Weight loss takes patience, and why I hate the scale
Thursday, October 09, 2014
I joined the Black Panthers Challenge 4 weeks ago, which I am enjoying, but I gained 2.5 lbs. during the first 3 weeks.
This really threw me for a loop. I honestly could not figure out what was going on. Was I eating too much? (I don't track my food on my therapist's advice and am working on listening to my body's cues, so I didn't actually know.) I was discouraged and disheartened. I had not binged, I was eating super healthy and I was exercising. What gives???? If I hadn't joined the challenge, it might not have bothered me so much, but weighing in every week and posting my losses or gains for all to see bothered me and made me feel like a failure. I considered quitting the challenge.
But I decided to just go with it. I didn't change anything I was doing. I may have actually eaten more last week. I kept re-reading my NSV list. Over and over I kept telling myself that I really was headed in the right direction and that I just needed to keep going. "It's a marathon, not a sprint." " If you are going through hell, keep going." " Just keep swimming."

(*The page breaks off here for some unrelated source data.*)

Transport, ER membrane to vacuolar membrane in Yarrowia lipolytica
Subsystem of Genome-scale model of Yarrowia lipolytica W29 (yhong075-sketch/iyali26_gem), a genome-scale metabolic model of Yarrowia lipolytica. It holds 7 reactions.

1. phosphatidate transport, ER membrane-vacuolar membrane
   phosphatidate [ER membrane] ⇌ phosphatidate [vacuolar membrane]

2. 1-phosphatidyl-1D-myo-inositol transport, ER membrane-vacuolar membrane
   1-phosphatidyl-1D-myo-inositol [ER membrane] ⇌ 1-phosphatidyl-1D-myo-inositol [vacuolar membrane]
   MetaNetX MNXR102336

3. phosphatidyl-L-serine transport, ER membrane-vacuolar membrane
   phosphatidyl-L-serine [ER membrane] ⇌ phosphatidyl-L-serine [vacuolar membrane]

4. phosphatidylethanolamine transport, vacuolar membrane-ER membrane
   phosphatidylethanolamine [vacuolar membrane] ⇌ phosphatidylethanolamine [ER membrane]

5. 1-phosphatidyl-1D-myo-inositol 3-phosphate transport, vacuolar membrane-ER membrane
   1-phosphatidyl-1D-myo-inositol 3-phosphate [vacuolar membrane] ⇌ 1-phosphatidyl-1D-myo-inositol 3-phosphate [ER membrane]

6. 1-phosphatidyl-1D-myo-inositol 3-phosphate transport, vacuolar membrane-Golgi membrane
   1-phosphatidyl-1D-myo-inositol 3-phosphate [vacuolar membrane] ⇌ 1-phosphatidyl-1D-myo-inositol 3-phosphate [Golgi membrane]

7. 1-phosphatidyl-1D-myo-inositol 3,5-bisphosphate transport, vacuolar membrane-cell envelope
   1-phosphatidyl-1D-myo-inositol 3,5-bisphosphate [vacuolar membrane] ⇌ 1-phosphatidyl-1D-myo-inositol 3,5-bisphosphate [endosome]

Yesterday I was so happy when I got on the scale and I had lost 1.5 lbs.! I'm still up one pound since I started the challenge, but at least I broke through the plateau.
This is all an example of the old "diet thinking" and how destructive it is.
In the big picture, it is really NOT important if I gain a little weight during the journey. What is important is that I keep going and feel like I am being successful.
Posting my NSVs was a huge help. I highly recommend it. I also thought about what it would be like if there were no scales in the world. If that were the case, I would have never known that I had gained 2.5 lbs. I would just keep eating healthy and exercising and eventually my clothes would get baggy. All of us would have to rely solely on NSVs.
Come to think of it, that might be a better world.